In neglect, dissociation, and learned helplessness we see a numbed-down immobility, whereas in addictive traits and overly bright minds we see a buzzier, jumpy defence against deadness. For the former, the move to health is one of enlivening, sparking, energising, while for the latter, a move to health generally entails a slowing down to face feelings that are being fled from, such as grief and despair. However, in either case we first need a safening and reset, a turning off of danger signals so that a feeling of safeness can provide the conditions for later flourishing.
In truth, my idealisation of the sloth has limits. A good life requires both the capacity to relax and be at ease and the ability to seek out joy, excitement, and pleasure. As much as I envy people who can be slow, who relax easily and do not work too hard, I also have to admire those who can easily move between sparking with energy and relaxing easefully. The system we see misfiring in those with addictive tendencies, the mesolimbic reward circuitry, is also what can make life worth living when it is firing healthily. In what has been called a flow state, we are totally immersed, present, without thoughts or anxiety disrupting that flow. In such states there is a kind of efforting, but not a tense, anxious kind; people are concentrating and trying, not just relaxing, have a purposefulness, an aim, and an easeful immersion in activity and in the moment.
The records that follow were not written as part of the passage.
Lipid Metabolism in an organism or community that the file does not name
Subsystem of 638_or_mb1_mdr_rdr_dp_mb2_lib_bz_fix (emmaatlls/git_repository_emma), a genome-scale metabolic model of an organism or community that the file does not name. It holds 6 reactions and 4 genes.
The model file names no subsystems; reactions are grouped by the subsystem or pathway that their identifiers have in BiGG, VMH, KEGG or MetaCyc.

1. 3-Methyl-2-oxopentanoate:lipoamide oxidoreductase(decarboxylating and acceptor-2-methylpropanoylating), EC 1.2.4.4
   (S)-3-Methyl-2-oxopentanoate + H+ + Lipoamide => S-(2-Methylbutanoyl)-dihydrolipoamide + CO2  (cytosol)
   Genes: PIEJJB_00103 and PIEJJB_01996

2. S-2-methylbutanoyl-CoA enzyme N6-dihydrolipoyllysine
   S-(2-Methylbutanoyl)-dihydrolipoamide + CoA <=> 2-Methylbutanoyl-CoA + Dihydrolipoamide  (cytosol)
   Genes: PIEJJB_00101

3. BKDC
   CoA + H+ + S-(2-Methylpropanoyl)-dihydrolipoamide <=> Dihydrolipoamide + Isobutyryl-CoA  (cytosol)
   Genes: PIEJJB_00101

4. Alkaline phosphatase
   Dihydroxyacetone phosphate + H2O => Dihydroxyacetone + Phosphate  (cytosol)
   Genes: PIEJJB_02138

5. BKDA2
   3-Methyl-2-oxobutanoate + Lipoamide => CO2 + S-(2-Methylpropanoyl)-dihydrolipoamide  (cytosol)
   Genes: PIEJJB_00103 and PIEJJB_01996

6. Transport by Glut-5 Transporter into Extracellular Space
   D-Glucarate [extracellular space] <=> D-Glucarate [cytosol]

Genes: PIEJJB_00103, PIEJJB_01996, PIEJJB_02138, PIEJJB_00101
A KEGG organism pathway
Organism: Sphingomonas sp. MM-1 (Prokaryotes > Bacteria > Alphaproteobacteria > Sphingomonas)

Reaction sequence 1:
1. Tetrahydrofolate <=> 5,10-Methylenetetrahydrofolate. 5,10-Methylenetetrahydrofolate + Glycine + H2O <=> Tetrahydrofolate + L-Serine (R00945, EC 2.1.2.1). Catalysed by glycine hydroxymethyltransferase: glyA (G432_04090).
2. 5,10-Methylenetetrahydrofolate <=> 5,10-Methenyltetrahydrofolate. 5,10-Methylenetetrahydrofolate + NADP+ <=> 5,10-Methenyltetrahydrofolate + NADPH (R01220, EC 1.5.1.5). Catalysed by methylenetetrahydrofolate dehydrogenase (NADP+) / methenyltetrahydrofolate cyclohydrolase: G432_08255.
3. 5,10-Methenyltetrahydrofolate <=> 10-Formyltetrahydrofolate. 5,10-Methenyltetrahydrofolate + H2O <=> 10-Formyltetrahydrofolate + H+ (R01655, EC 3.5.4.9). Catalysed by methylenetetrahydrofolate dehydrogenase (NADP+) / methenyltetrahydrofolate cyclohydrolase: G432_08255.
4. 10-Formyltetrahydrofolate <=> Tetrahydrofolate. Reaction R00943. No gene of this genome is placed on this step.

Further reactions:
- 5-Methyltetrahydrofolate <=> Tetrahydrofolate. 5-Methyltetrahydrofolate + L-Homocysteine <=> Tetrahydrofolate + L-Methionine (R00946, EC 2.1.1.13). Catalysed by 5-methyltetrahydrofolate--homocysteine methyltransferase: G432_16555, G432_16560.
- Tetrahydrofolate <=> 5,10-Methylenetetrahydrofolate. [Protein]-S8-aminomethyldihydrolipoyllysine + Tetrahydrofolate <=> Dihydrolipoylprotein + 5,10-Methylenetetrahydrofolate + Ammonia (R04125, EC 2.1.2.10). Catalysed by glycine cleavage system T protein (aminomethyltransferase): gcvT (G432_01365).
- 5,10-Methylenetetrahydrofolate <=> Dihydrofolate. dUMP + 5,10-Methylenetetrahydrofolate <=> Dihydrofolate + dTMP (R02101, EC 2.1.1.45). Catalysed by thymidylate synthase: G432_09825.
- Dihydrofolate <=> Tetrahydrofolate. Tetrahydrofolate + NAD+ <=> Dihydrofolate + NADH + H+ (R00936, EC 1.5.1.3). Catalysed by dihydrofolate reductase: G432_09820.
- Dihydrofolate <=> Tetrahydrofolate. Tetrahydrofolate + NADP+ <=> Dihydrofolate + NADPH + H+ (R00939, EC 1.5.1.3). Catalysed by dihydrofolate reductase: G432_09820.
- 5,10-Methylenetetrahydrofolate => 5-Methyltetrahydrofolate. 5-Methyltetrahydrofolate + NAD+ <=> 5,10-Methylenetetrahydrofolate + NADH + H+ (R07168, EC 1.5.1.54). Catalysed by methylenetetrahydrofolate reductase (NADH): G432_16550.
- 5,10-Methenyltetrahydrofolate => Folinic acid. Folinic acid <=> 5,10-Methenyltetrahydrofolate + H2O (R02300, EC 2.1.2.10). Catalysed by glycine cleavage system T protein (aminomethyltransferase): gcvT.
- Folinic acid => 5,10-Methenyltetrahydrofolate. ATP + Folinic acid + H+ <=> ADP + Orthophosphate + 5,10-Methenyltetrahydrofolate (R02301, EC 6.3.3.2). Catalysed by 5-formyltetrahydrofolate cyclo-ligase: G432_17790.
- 5,10-Methenyltetrahydrofolate => Tetrahydrofolate. 5'-Phosphoribosylglycinamide + 5,10-Methenyltetrahydrofolate + H2O <=> 5'-Phosphoribosyl-N-formylglycinamide + Tetrahydrofolate (R04326, EC 2.1.2.2). Catalysed by phosphoribosylglycinamide formyltransferase 1: G432_17960.
- 10-Formyltetrahydrofolate => Tetrahydrofolate. 10-Formyltetrahydrofolate + H2O <=> Formate + Tetrahydrofolate (R00944, EC 3.5.1.10). Catalysed by formyltetrahydrofolate deformylase: purU (G432_06335).
- 10-Formyltetrahydrofolate => Tetrahydrofolate. L-Methionyl-tRNA + 10-Formyltetrahydrofolate <=> Tetrahydrofolate + N-Formylmethionyl-tRNA (R03940, EC 2.1.2.9). Catalysed by methionyl-tRNA formyltransferase: G432_02995.
- 10-Formyltetrahydrofolate <=> Tetrahydrofolate. 10-Formyltetrahydrofolate + 5'-Phosphoribosylglycinamide <=> Tetrahydrofolate + 5'-Phosphoribosyl-N-formylglycinamide (R04325, EC 2.1.2.2). Catalysed by phosphoribosylglycinamide formyltransferase 1: G432_17960.
- 10-Formyltetrahydrofolate <=> Tetrahydrofolate. 10-Formyltetrahydrofolate + 1-(5'-Phosphoribosyl)-5-amino-4-imidazolecarboxamide <=> Tetrahydrofolate + 1-(5'-Phosphoribosyl)-5-formamido-4-imidazolecarboxamide (R04560, EC 2.1.2.3). Catalysed by phosphoribosylaminoimidazolecarboxamide formyltransferase / IMP cyclohydrolase: purH (G432_07570).
- Folate => Tetrahydrofolate. Tetrahydrofolate + 2 NAD+ <=> Folate + 2 NADH + 2 H+ (R00937, EC 1.5.1.3). Catalysed by dihydrofolate reductase: G432_09820.
- Folate => Tetrahydrofolate. Tetrahydrofolate + 2 NADP+ <=> Folate + 2 NADPH + 2 H+ (R00940, EC 1.5.1.3). Catalysed by dihydrofolate reductase: G432_09820.
- Folate <=> Dihydrofolate. Dihydrofolate + NAD+ <=> Folate + NADH + H+ (R02235, EC 1.5.1.3). Catalysed by dihydrofolate reductase: G432_09820.
- Folate <=> Dihydrofolate. Dihydrofolate + NADP+ <=> Folate + NADPH + H+ (R02236, EC 1.5.1.3). Catalysed by dihydrofolate reductase: G432_09820.

Name of this pathway: One carbon pool by folate - Sphingomonas sp. MM-1
KEGG pathway sphm00670
Class: Metabolism > Metabolism of cofactors and vitamins

Modules complete in this genome:
- Glycine cleavage system (M00621)
EMBL GEMs Alistipes indistinctus YIT 12060: Nitrogen metabolism
Organism: Alistipes indistinctus YIT 12060
3 reactions and 2 genes.
The model file names no subsystems; reactions are grouped by the subsystem or pathway that their identifiers have in BiGG, VMH, KEGG or MetaCyc.

1. Allantoinase (ALLTN), EC 3.5.2.5
   Allantoin + H2O -> Allantoate + H+  (cytosol)
   Genes: NQ495_RS10630 [WP_009133238_1]

2. GLYCL 2 (GLYCL_2), EC 2.1.2.10
   CO2 + 5,10-Methylenetetrahydrofolate + NADH + Ammonium -> Glycine + NAD+ + 5,6,7,8-Tetrahydrofolate  (cytosol)
   Genes: gcvT [WP_009134146_1]

3. Ureidoglycolate hydrolase (UGLYCH), EC 3.5.3.19
   2 H+ + H2O + (-)-Ureidoglycolate -> CO2 + Glyoxylate + 2 Ammonium  (cytosol)
- Transport, ABC system: 3, 0
- Methane metabolism: 3, 0
- Cofactor recycling: 3, 0
- D-Alanine metabolism: 3, 0
- Anaplerotic Pathway: 3, 0
- Phenolic glycolipid biosynthesis: 3, 0
- Teichoic acid biosynthesis: 3, 0
- Glutamate metabolism;Nitrogen metabolism: 3, 0
- CHONDROITIN SYNTHESIS: 3, 0
- Alternate Carbon and Nitrogen source, Dipeptide Metabolism: 3, 0
- Pyruvate metabolism;Glyoxylate metabolism: 3, 0
- Nitrogen metabolism;Histidine metabolism: 3, 0
- Cell wall biosynthesis: 3, 0
- Urea cycle and metabolism of amino groups: 2, 0
- PHB byosynthesis: 2, 0
- Alternate Carbon: 2, 0
- Purine synthesis: 2, 0
- aminophosphonate metabolism: 2, 0
- Urea degradation: 2, 0
- Menaquinone Biosynthesis: 2, 0
- Methionine Salvage: 2, 0
- tRNA Metabolism: 2, 0
- Stilbene, coumarine and lignin biosynthesis: 2, 0
- Alternate Carbon and Nitrogen source, Amines and Polyamines Metabolism: 2, 0
- Cofactor and Prosthetic Group Biosynthesis, Porphyrin and Chlorophyll Metabolism: 2, 0
- cyanophycin metabolism: 2, 0
- D-arg and D-orn metabolism: 2, 0
- Vitamin C metabolism: 2, 0
- Pyrimidine Biosynthesis: 2, 0
- Phenylacetyl-CoA pathway: 2, 0
- Lipid Biosynthesis: 2, 0
- iron metabolism: 2, 0
- Proline Metabolism: 2, 0
- Glutamate metabolism;Glutathione metabolism: 2, 0
- Glutamate metabolism;Nitrogen metabolism;Arginine and proline metabolism: 2, 0
- High-mannose type N-glycan biosynthesis: 2, 0
- Calvin cycle/Pentose phosphate pathway: 2, 0
- Transport: Thylakoid Membrane: 2, 0
- Nitrite metabolism: 2, 0
- TCA cycle;CO2 fixation: 2, 0
- Channel-type facilitator: 2, 0
- Laminarine Metabolism: 2, 0
- Glyoxylate metabolism;Pyruvate metabolism: 2, 0
- TCA cycle;Carbon fixation;CO2 fixation: 2, 0
- Mannitol Metabolism: 2, 0
- Sugar Metabolism: 2, 0
- Oxidoreduction of electron transfer metabolites: 2, 0
- Nitrate Reduction Pathway: 2, 0
- Cofactor biosynthesis: Vitamin B12: 2, 0
- Glycolysis / Gluconeogenesis;Pyruvate metabolism: 2, 0
- Gluconeogenesis: 2, 0
- CoA Biosynthesis: 2, 0
- Respiration: 2, 0
- LIPOATE METABOLISM: 2, 0
- Cysteine metabolism;Sulfur metabolism: 2, 0
- Cofactor Metabolism: 2, 0
- Glycogen and sucrose metabolism: 2, 0
- Glycolipid Synthesis: 2, 0
- Nucleotide sugar metabolism: 2, 0
- 2PG transport: 1, 0
- Ubiquinone and other terpenoid-quinone biosynthesis: 1, 0
- Benzoate degradation: 1, 0
- 3PG transport: 1, 0
- Energy Production and Conversion: 1, 0
- Alternate Carbon, Butanediol Metabolism: 1, 0
- Pyruvate Met: 1, 0
- Cofactor biosynthesis: Riboflavin biosynthesis: 1, 0
- IMP Biosynthesis: 1, 0
- Stickland Reaction: 1, 0
- Methionine metabolism;Urea cycle and metabolism of amino groups: 1, 0
- Cofactor and Prosthetic Group Biosynthesis, Pantothenate and CoA Biosynthesis: 1, 0
- ARG transport: 1, 0
- Asparagine metabolism: 1, 0
- Alanine and aspartate metabolism;Glycine, serine and threonine metabolism: 1, 0
- Alanine and aspartate metabolism;Nitrogen metabolism: 1, 0
- queuosine biosynthesis: 1, 0
- Nucleotide sugars metabolism: 1, 0
- Sulfite metabolism: 1, 0
- UTP/CTP de novo Synthesis: 1, 0
- AMINO ACID DERIVATIVE: 1, 0
- Phylloquinone biosynthesis: 1, 0
- Amino acid metabolism: Cysteine and Methionine metabolism: 1, 0
- Vitamin B2 metabolism: 1, 0
- Iron uptake and metabolism: 1, 0
- Terpenoid Biosynthesis: 1, 0
- DGLU transport: 1, 0
- GlycolysisGluconeogenesis: 1, 0
- Glycogen Metabolism: 1, 0
- Hydrogen production: 1, 0
- --: 1, 0
- Citrate cycle (TCA cycle): 1, 0
- ICIT transport: 1, 0
- Nicotinic acid pathway: 1, 0
- Carbon fixation;Pyruvate metabolism: 1, 0
- Cofactor biosynthesis: Folate biosynthesis: 1, 0
- Other: 1, 0
- NO3 transport: 1, 0
- Biomass and maintenance functions: 1, 0
- ORN transport: 1, 0
- Photorespiration/Glyoxylate Degredation: 1, 0
- Glycolysis / Gluconeogenesis;Alanine and aspartate metabolism;Glycine, serine and threonine metabolism: 1, 0
- Glyoxylate Biosynthesis: 1, 0
- Homogentisate Pathway: 1, 0
- Tyr, Phe, Trp Biosynthesis: 1, 0
- TCA cycle;Pyruvate metabolism;Carbon fixation: 1, 0
- Aromatic Compounds Degradation, Phenylacetyl CoA Catabolom: 1, 0
- Amino acid metabolism: Proline and Arginine metabolism: 1, 0
- Protein synthesis: 1, 0
- Translation: 1, 0
- Pyridoxine Metabolism: 1, 0
- Pyruvate metabolism;CO2 fixation: 1, 0
- Raffinose Metabolism: 1, 0
- Heme synthesis: 1, 0
- LPS Biosynthesis - adphep: 1, 0
- siderophore biosynthesis: 1, 0
- PEP-dependent transporter: 1, 0
- Porphyrin Metabolism: 1, 0
- SPERMINE DEGRADATION: 1, 0
- SUCC transport: 1, 0
- TCA cycle;Oxidative phosphorylation: 1, 0
- FUM transport: 1, 0
- SUC transport: 1, 0
- Sulfur Cysteine and methionine metabolism: 1, 0
- Thiamin Biosynthesis: 1, 0
- Xylose Metabolism: 1, 0

Biomass reaction Spectral decomposition of growth room: Photon (380 to 750 nm, visible spectrum) [extracellular space] <=> 4.11266e-05 Photon (281 to 306 nm, UVB) [cytosol] + 0.0754123 Photon (406 to 454 nm, indigo/blue) [thylakoid] + 0.117406 Photon (378 to 482 nm, violet/blue) [thylakoid] + 0.0830332 Photon (417 to 472 nm, indigo/blue) [chloroplast] + 0.0941283 Photon (451 to 526 nm, blue/green) [eyespot] + 0.20333 Photon (608 to 666 nm, orange/red) [chloroplast] + 0.0570026 Photon (659 to 684 nm, red) [thylakoid] + 0.0643077 Photon (662 to 691 nm, red) [thylakoid]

We all need to chill out, to take a break, to just ‘be’, and boredom is undervalued in our culture, which emphasises speed and effort. Yet we need more than only calmness, relaxation, quietness: if that were our primary state, life would be without excitement or passion. We need help both to feel safe, at ease, and calm, but also to get sparked up into excited, reward-seeking, pleasurable states. For me, psychological health means flexibly moving between states as appropriate , from relaxation to excited reward seeking to loving contact to tensing against threat and back again. a flexible psychological repertoire, rather than being stuck in one state..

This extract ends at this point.